Grand County resoundingly voted yes on Ballot Issue 1A, the Open Lands, Rivers and Trails measure, according to preliminary results from Grand County Clerk and Recorder’s Office. The countywide ballot measure asked voters if Grand County should extend its existing 0.3% sales tax levy, beginning January 1, 2024, to continue supporting the Open, Lands, Rivers and Trails Fund.
As of 11 p.m. on Election Day, 72.56% of votes tallied approved retaining the sales tax, according to unofficial results from the Grand County Clerk and Recorder’s Office.
The proceeds of the sales tax will be used for protecting and conserving agricultural lands, scenic open spaces, wildlife habitat, wetlands and more. The fund helps maintain local hiking and biking trails, plus conserves water in the Colorado and Fraser rivers, lakes and streams.
The sales tax levy was first created in 2016 to fund the Grand County Open Lands, Rivers and Trails program. Thanks to voters approving the sales tax extension, several new environmental efforts will receive funding starting in 2024. First, the funding will benefit wildfire mitigation and prevention, which is especially important in the wake of disasters such as the East Troublesome Fire.
In addition, the funding will go towards creation of new hiking, biking, and multi-use trails, including motorized trails. Adding motorized trails to the funding is beneficial for towns whose economy relies on these trails, explained Meara McQuain, president and director of Headwaters Trails Alliance.
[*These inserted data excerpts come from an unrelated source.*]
CASP3 (Homo sapiens): relations recorded in Comparative Toxicogenomics Database (part 3 of 4)

CASP3 is affected by L-cystathionine [PMID 31885769]; L-dopa [PMID 18387727, 19786063, 20670675, 21815648, 25044243]; L-glutamic acid [PMID 24732427, 27654887, 33617922]; L-homocysteine thiolactone [PMID 16715183]; L-mimosine [PMID 18058236]; LGK974 [PMID 30205152]; LM-1685; LY 364947 [PMID 35142421]; LY294002 [PMID 12438947, 14688022, 15695173, 15850772, 15942663, 16018989 and 18 more]; Lactic Acid [PMID 30851411]; Licochalcone A [PMID 30055311, 30983163]; Licochalcone B [PMID 24384411]; Lithium [PMID 17849503, 20799912, 26074776]; Longikaurin A [PMID 28801140]; Lupiwighteone [PMID 31604113]; MC1568 [PMID 25068794]; MK 571 [PMID 33880814]; ML-7 [PMID 9572834, 10198341, 10733514, 11054866, 12534346, 17509155 and 3 more]; Magnolol [PMID 31714653]; Manganese [PMID 11933051, 21985864, 22427945, 22841634, 25027559, 25416158 and 2 more]; MeIQx [PMID 20307560]; Melarsoprol [PMID 15314284]; Mercury [PMID 16823075, 29115570]; Methanandamide [PMID 33076330]; Miltirone [PMID 35810264].
CASP3 is affected by Mitotane [PMID 23254310, 26139245]; Monobutylphthalate [PMID 30965081, 35861251]; Muconic dialdehyde [PMID 34624356]; N(alpha)-methyl-L-tryptophan [PMID 23788630]; N,N,N',N'-tetrakis(2-pyridylmethyl)ethylenediamine [PMID 15966574, 16844947, 17169355, 17979179, 18778698, 19887557 and 2 more]; N,N-dimethylformamide [PMID 29984871]; N,N-dimethylsphingosine [PMID 21195056]; N-(1,3-benzodioxol-5-ylmethyl)-2,6-dichlorobenzamide [PMID 25263579]; N-(4-aminobutyl)-5-chloronaphthalene-2-sulfonamide [PMID 16935404]; N-(p-amylcinnamoyl)anthranilic acid [PMID 35395232]; N-acetyl-L-cysteine [PMID 12168106, 12750841, 12754411, 14660655, 15496615, 15816534 and 115 more]; N-acetylsphingosine [PMID 10919278, 16215670, 21259059, 28052715, 33959992]; N-benzyloxycarbonyl-L-leucyl-L-leucyl-L-leucinal [PMID 15498850, 18790767, 20005289, 23684743, 25449439, 25568320 and 2 more]; N-formyl-L-methionyl-L-leucyl-L-phenylalanine [PMID 20130848]; N-methyl-4-phenylpyridinium [PMID 11181820, 12111836, 12523938, 14724376, 15033169, 15948157 and 69 more]; N-methyl-N'-nitro-N-nitrosoguanidine [PMID 15589979, 16019050, 17428624]; N-methylnicotinate [PMID 33148531]; N-phosphocreatine [PMID 37648050]; N-tosyl-L-phenylalanyl chloromethyl ketone [PMID 12821135, 19679660]; NADP [PMID 22387748]; NORCANTHARIDIN [PMID 20040369, 21266192, 29193574, 34272796]; NS-398 [PMID 12414664, 21745461]; Neferine [PMID 31207222]; Neosolaniol [PMID 19428930]; Nicotine [PMID 11701223, 12115584, 12218695, 15831280, 16949557, 17135361 and 13 more].
CASP3 is affected by Niflumic acid [PMID 21067863]; Nitidine [PMID 36175965]; Nonylphenol [PMID 14754635, 16756374]; Nutlin-3 [PMID 16014563, 20850924, 21109480, 22260869]; O-Desmethylangolensin; O-methyleugenol [PMID 28818686]; Obacunone [PMID 21333732, 25592883]; Octachlorostyrene [PMID 18036774]; Omeprazole [PMID 15461867, 18336733, 30452898]; Ondansetron [PMID 34654991]; PD 168393 [PMID 16413505]; PP2 [PMID 15124906, 23219522]; Pachymic acid [PMID 35524978]; Pancratistatin [PMID 15726366]; Panduratin A [PMID 16497706]; Parthenin [PMID 25196075]; Pendulone [PMID 35288263]; Pentoxifylline [PMID 18851957, 20804743, 33775688]; PhIP [PMID 20307560]; Piplartine [PMID 30611789, 31518571]; Plantamajoside [PMID 35350904]; Platinum [PMID 25846798]; Polygodial [PMID 30935903]; Polystyrenes [PMID 37084995]; Pramanicin [PMID 23441183].
CASP3 is affected by Protolichesterinic acid [PMID 22063921]; Punicalagin [PMID 28709945, 33720461]; Pyridostigmine bromide [PMID 31175926]; Ranitidine [PMID 19723537]; Resveratrol [PMID 11406544, 11481417, 11577002, 11681415, 12002526, 12569576 and 135 more]; Rhapontigenin [PMID 17692514, 17935960]; Rhein [PMID 31436023]; Riluzole [PMID 19528481, 22700542]; Ro 31-8220 [PMID 18054255]; Rosiglitazone [PMID 11218074, 12927354, 17255338, 17266988, 17506947, 17639046 and 6 more]; Rosmarinic Acid [PMID 36863647]; Ru360 [PMID 34717963]; Rutecarpine [PMID 28025122, 36928891]; S-(1,2-dichlorovinyl)-L-cysteine [PMID 29129777]; S-Adenosyl-L-methionine [PMID 17869084]; S-allylcysteine [PMID 17155983]; S-butyl-DL-homocysteine (S,R)-sulfoximine [PMID 10673743, 20962031, 25003661, 25341683]; S-methylglutathione [PMID 26124276]; S-nitroso-L-cysteine [PMID 24451382]; S-nitrosoglutathione [PMID 10205001, 20153346]; S3I-201 [PMID 24090995, 24525192]; SB 203580 [PMID 14722101, 15603917, 15964118, 17237268, 17341418, 17698513 and 23 more]; SB-202190 [PMID 20708607, 25305377, 34697729]; SC560 [PMID 16391822]; SKF 38393 [PMID 17136323].
CASP3 is affected by SM-164 [PMID 22241084, 34523043]; SP2509 [PMID 29581250]; SR 144528 [PMID 16818634, 16818650]; Salinomycin [PMID 30273566]; Salmeterol xinafoate [PMID 15536434]; Sanggenon C [PMID 28951363, 37346933]; Schizandrin A [PMID 32057180, 35321622]; Selegiline [PMID 12880480, 14724376, 16291239]; Selenium [PMID 27920530, 34612572]; Senkirkine [PMID 29458164]; Sesamol [PMID 27270451]; Shikonin [PMID 25591861, 37268198]; Silver [PMID 19760634, 23804405, 24849675, 25462594, 26028148, 27021274 and 1 more]; Sodium salicylate [PMID 10090950, 17561093, 29117515]; Spiroquinazoline [PMID 25743751]; Spiruchostatin A [PMID 25078973]; Suillin [PMID 19616521]; T-2 toxin [PMID 19428930, 19524637, 19541794, 21295106, 29432840, 33508416 and 1 more]; Talc [PMID 22331707]; Tanshinone I [PMID 15849732, 21699893]; Tautomycin [PMID 11341974]; Tea [PMID 26800624]; Temsirolimus [PMID 19764996]; Terfenadine [PMID 15288570, 16569656, 19289568, 20570632]; Tetrachlorobisphenol A [PMID 21561829].
Two S-phase checkpoint responses in S
dNTP pool levels modulate mutator phenotypes of error-prone DNA polymerase ε variants. Lindsey N. Williams, et al. Proc Natl Acad Sci U S A. 2015 May 12;112(19):E2457-E2466. PMC4434706, F1

Two S-phase checkpoint responses in S. cerevisiae. The S-phase checkpoint is triggered in the DNA damage signaling pathway by replication protein A (RPA)-coated DNA (red circles) resulting from ssDNA repair intermediates, resected ends of double-stranded breaks, or collapsed replication forks. In the replication stress signaling pathway, the S-phase checkpoint is triggered by stalled replication forks (α, δ, ε; replicative DNA polymerases). The two signaling pathways converge at Mec1/Ddc2, which phosphorylates Rad53 with the help of Rad9 (DNA damage) or Mrc1 (replication stress). Phospho-Rad53 then activates Dun1, which, in turn, inactivates three repressors (Sml1, Crt1, and Dif1) of RNR. RNR generates dNDPs from NDPs, which are then converted to dNTPs by nucleoside diphosphate kinases. Higher dNTP concentrations facilitate DNA repair and replication fork restart. Blue lines are signals that increase dNTP pools. Red lines are signals that repress dNTP pools. Adapted from ref. .

Candidate Homo sapiens genes, from OCR of the figure and alias matching: RAD17, DNA2, MRC1
TRAPPC9
Type: protein
Organism: Homo sapiens
Identifier: Q96Q05
Protein name: Trafficking protein particle complex subunit 9

Targets:
1. TRAPPC9 up-regulates the activity of IKBKB by binding. PMID 15951441
2. TRAPPC9 up-regulates the activity of MAP3K14 by binding. PMID 15951441
# NsrR regulon

Organism: Shewanella woodyi ATCC 51908
Source: RegPrecise 3
Regulator type: Transcription factor
Regulation mode: repressor
Size: 5 genes in 3 operons
Method: comparative genomics reconstruction; positions are relative to the first gene's start codon

Regulated operons:
Operon Ssed_4366-Ssed_4367
  Site: ACATGCGAAAAATATACAGGT at -139 (score 5)
  Ssed_4366 (Swoo_4755): hydroxylamine oxidoreductase
  Ssed_4367 (Swoo_4756): NapC/NirT cytochrome c domain protein
Operon hcp-hcr
  Site: ACATGCAAATAAAAAGCATGA at -42 (score 5.4)
  hcp (Swoo_1260): Hydroxylamine reductase (EC 1.7.-.-)
  hcr (Swoo_1261): NADH oxidoreductase hcr (EC 1.-.-.-)
Operon dnrN
  Site: ACATGCAAATACAAAGCAGCT at -33 (score 4.9)
  dnrN (Swoo_0492): Nitric oxide-dependent regulator DnrN or NorA

Biological process: Nitrosative stress response
Effector: Nitric oxide
Regulator family: Rrf2
Regulator locus tag: Swoo_4881
Regulog: NsrR - Shewanellaceae
Organism: Homo sapiens
Source: DisGeNet, disease

Members (15):
- COX15, MT-ATP6, MT-ND3, MT-ND5, NARS2, NDUFA10, NDUFA9, NDUFAF5, NDUFS4, NDUFS8, NDUFV1, POLG, SCO2, SDHA, SURF1

Category: Leigh Syndrome due to Mitochondrial Complex III Deficiency
EC 1.14.99.19: plasmanylethanolamine desaturase (BRENDA)
Synonyms: 1-O-alkyl-2-acyl-sn-glycero-3-phosphorylethanolamine desaturase, alkylacylglycero-phosphorylethanolamine dehydrogenase, alkylacylglycerophosphoethanolamine desaturase, dehydrogenase, alkyl-acylglycerophosphorylethanolamine, DELTA1'-alkyl desaturase, desaturase, alkylacylglycerophosphorylethanolamine, plasmanyl D1'-desaturase, plasmanylethanolamine D1-desaturase
Urea degradation in Staphylococcus xylosus

Class: Nitrogen metabolism

Sub-pathway: CO(2) and NH(3) from urea (urease route)
Step 1 of 1: Urease subunit gamma, gene ureA, UniProt P42875, EC 3.5.1.5
  urea + 2 H2O + H(+) = hydrogencarbonate + 2 NH4(+) [RHEA:20557]
  Location: Cytoplasm
  Evidence for the pathway: by sequence model
Step 1 of 1: Urease subunit beta, gene ureB, UniProt P42874, EC 3.5.1.5
  urea + 2 H2O + H(+) = hydrogencarbonate + 2 NH4(+) [RHEA:20557]
  Location: Cytoplasm
  Evidence for the pathway: by sequence model
Step 1 of 1: Urease subunit alpha, gene ureC, UniProt P42873, EC 3.5.1.5
  urea + 2 H2O + H(+) = hydrogencarbonate + 2 NH4(+) [RHEA:20557]
  Cofactors: Ni cation
  Location: Cytoplasm
  Evidence for the pathway: by sequence model
Pathway: urea degradation
Organism: Albidiferax ferrireducens (strain ATCC BAA-621 / DSM 15236 / T118) (Rhodoferax ferrireducens)

Class: Nitrogen metabolism

Sub-pathway: CO(2) and NH(3) from urea (urease route)
Step 1 of 1: Urease subunit gamma, gene ureA (Rfer_3399), UniProt Q21SZ5, EC 3.5.1.5
  urea + 2 H2O + H(+) = hydrogencarbonate + 2 NH4(+) [RHEA:20557]
  Location: Cytoplasm
  Evidence for the pathway: by sequence model
Step 1 of 1: Urease subunit beta, gene ureB (Rfer_3400), UniProt Q21SZ4, EC 3.5.1.5
  urea + 2 H2O + H(+) = hydrogencarbonate + 2 NH4(+) [RHEA:20557]
  Location: Cytoplasm
  Evidence for the pathway: by sequence model
Step 1 of 1: Urease subunit alpha, gene ureC (Rfer_3402), UniProt Q21SZ2, EC 3.5.1.5
  urea + 2 H2O + H(+) = hydrogencarbonate + 2 NH4(+) [RHEA:20557]
  Cofactors: Ni cation
  Location: Cytoplasm
  Evidence for the pathway: by sequence model
L-cysteine degradation III (MetaCyc pathway; reactions matched in BKMS-react)

1. L-cysteine + 2-oxoglutarate = mercaptopyruvate + L-glutamate
   enzyme: aspartate transaminase (EC 2.6.1.1) [Homo sapiens GOT1L1, GOT1, GOT2; Mus musculus Got1l1, Got1, Got2; Saccharomyces cerevisiae S288C AAT2, AAT1; Escherichia coli K-12 aspC; Arabidopsis thaliana ASP1, ASP2, ASP3, ASP4, ASP5, PAT; Bacillus subtilis subsp. subtilis str. 168 aspB, yhdR]; cysteine transaminase (EC 2.6.1.3) [Homo sapiens GOT1, CISD1; Mus musculus Got1, Cisd1]; tyrosine transaminase (EC 2.6.1.5) [Homo sapiens TAT; Mus musculus Tat; Arabidopsis thaliana ISS1, TAT]; aromatic-amino-acid transaminase (EC 2.6.1.57) [Saccharomyces cerevisiae S288C ARO8, ARO9; Escherichia coli K-12 tyrB]
   note: natural substrates
   ids: KEGG R00895,R00896; MetaCyc CYSTEINE-AMINOTRANSFERASE-RXN; BRENDA BR47681
2. 3-mercaptopyruvate + reduced thioredoxin = pyruvate + hydrogen sulfide + oxidized thioredoxin
   enzyme: 3-mercaptopyruvate sulfurtransferase (EC 2.8.1.2) [Homo sapiens MPST; Mus musculus Mpst; Saccharomyces cerevisiae S288C TUM1; Escherichia coli K-12 sseA; Arabidopsis thaliana STR1, STR2]
   note: two-step reaction (see R12689+R12690); natural substrates, generic
   ids: KEGG R03105; MetaCyc MERCAPYSTRANS-RXN; BRENDA BR48100
Gene names in square brackets are Swiss-Prot proteins with that EC number.
MNXR119902: GDP-manno-heptose 4,6-dehydratase

Reaction: GDP-4-keto-6-deoxy-D-lyxo-heptose (MNXM1100546) + H2O (WATER) = 2 H(+) (MNXM1) + GDP-D-glycero-alpha-D-manno-heptose (MNXM5166)
Mass and charge balanced.
Compounds:
- GDP-4-keto-6-deoxy-D-lyxo-heptose (MNXM1100546; keggC:C17280), C17H25N5O16P2, charge 0, SMILES NC1=NC2=C(N=CN2[C@@H]2O[C@H](COP(=O)(O)OP(=O)(O)O[C@H]3O[C@H](CCO)C(=O)[C@H](O)[C@@H]3O)[C@@H](O)[C@H]2O)C(=O)N1
- H2O (WATER; mnx:WATER), H2O, charge 0, SMILES [H]O[H]
- H(+) (MNXM1; mnx:PROTON), H, charge 1, SMILES [H+]
- GDP-D-glycero-alpha-D-manno-heptose (MNXM5166; chebi:59971), C17H25N5O17P2, charge -2, SMILES NC1=NC2=C(N=CN2[C@@H]2O[C@H](COP(=O)([O-])OP(=O)([O-])O[C@H]3O[C@H]([C@H](O)CO)[C@@H](O)[C@H](O)[C@@H]3O)[C@@H](O)[C@H]2O)C(=O)N1
EC numbers: 4.2.1

The same reaction in each source database:
- MetaCyc RXN-16160 (GDP-manno-heptose 4,6-dehydratase): GDP-D-glycero-alpha-D-manno-heptose => GDP-4-dehydro-6-deoxy-alpha-D-lyxo-heptose + H2O
- ModelSEED rxn45682 (GDP-manno-heptose 4,6-dehydratase): GDP-D-glycero-alpha-D-manno-heptose = H2O + GDP-4-oxo,6-deoxy-D-lyxo-heptose
A KEGG ortholog group

Pathways
Oxidative phosphorylation (map00190)
ATP-dependent chromatin remodeling (map03082)

Functional classification
KEGG Orthology (KO) > Brite Hierarchies > Protein families: genetic information processing > Chromosome and associated proteins
Enzymes > 3. Hydrolases > 3.6  Acting on acid anhydrides > 3.6.1  In phosphorus-containing anhydrides > 3.6.1.1  inorganic diphosphatase
Chromosome and associated proteins > Eukaryotic type > Chromatin remodeling factors > NuRF complex (fruit fly)

The ortholog described above: nucleosome-remodeling factor 38 kDa subunit
KEGG ortholog K11726
Symbol: NURF38
EC: 3.6.1.1

Genes in model organisms
Drosophila melanogaster (fruit fly): Nurf-38
Caenorhabditis elegans (nematode): pyp-1

Cross-references
GO: 0004427

References
Gdula DA et al. Inorganic pyrophosphatase is a component of the Drosophila nucleosome remodeling factor complex. Genes Dev 12:3206-16 (1998) PMID:9784495
Rhodopsin-delta (Rhodopsin-delta (Nonolfactory) GPCRs)
Signalling relations curated in SPIKE. Organism: Homo sapiens.

- Family with members: HCAR1, GPR82, CYSLTR2, GPR183, F2RL3, PTAFR, GPR174, MRGPRX2, GPER1, MRGPRX4, MRGPRX3, GPR35, CYSLTR1, GPR4, RXFP1, GPR132, QRFPR, P2RY2, GPR161, P2RY12, P2RY4, P2RY1, SUCNR1, P2RY11, P2RY6, GPR171, RGR, GPR101, HCAR2, HCAR3, RXFP2, F2RL1, F2R, LGR4, LGR6, MRGPRX1, P2RY14, GPR68, GPR55, MRGPRF, GPR87, C3AR1, F2RL2, TRHR, P2RY10, GPR65, FSHR, MAS1L, LPAR4, LHCGR, TSHR, LGR5, GPR18, GPR17, P2RY13
- Member of: Rhodopsin (family)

For example, Grand Lake and Kremmling are home to numerous snowmobile trails.
Lastly, more water quality and river restoration projects will receive funding.
Community leaders celebrate the passing of Ballot Issue 1A
Jessica Rahn, executive director of the Grand County Wildfire Council
“Thank you to everyone in our community who supported extending this important piece of funding without raising taxes for open lands, rivers, trails, and now, wildfire mitigation. We’re excited that the community supported this and there will be local funding for wildland fire mitigation. There has been a substantial amount of planning, before and since our devastating fires, and these funds will go a long way to move projects from planning to useful fuels projects. Grand County Wildfire Council hopes to use a portion of these funds to leverage other available funding from our federal, state and regional partners for our programs, focusing on wildfire mitigation and education. Please visit our website at bewildfireready.org to learn more about our programs and how to reduce your wildfire risk.”
Brad White, Fire Chief of Grand Fire Protection District No. 1:
“I think Grand County voters recognize that their dollars are best invested locally, and I think the OLRT fund has a history of demonstrating that. The fund has invested in many of the values important to Grand County citizens and has continued to keep Grand County Grand. We’re really excited that wildfire mitigation efforts will now be included in the funding, and I think it shows that we’re here to invest in our future and ready to turn much of our recent community planning into community protection.”
Meara McQuain, president/director of Headwaters Trails Alliance
“Speaking from Headwaters Trails Alliance, (OLRT funding) has certainly allowed us to make some really significant changes to our trails that are more in line with sustainability, so the trails can sustain the ever-growing population. Without having these funds over the last several years, we would really be behind in getting our trails able to cope with the current visitation we’re seeing … I would like to thank Grand County residents for their continued support of protecting the waters, landscapes and recreation amenities for our community residents and visitors.”
Jeremy Krones, executive director of Colorado Headwaters Land Trust
The land trust is thrilled to see such a great show of support from the community. This passing proved the community’s commitment to continue to support conservation and allows us to pursue our mission even further. OLRT will continue to be something unique to Grand County, as we all recognize the immense value of outdoor recreation and natural resource management. Thank you to everyone who supports this invaluable and worthwhile measure. Grand County residents and visitors alike will benefit from it for many, many years to come.”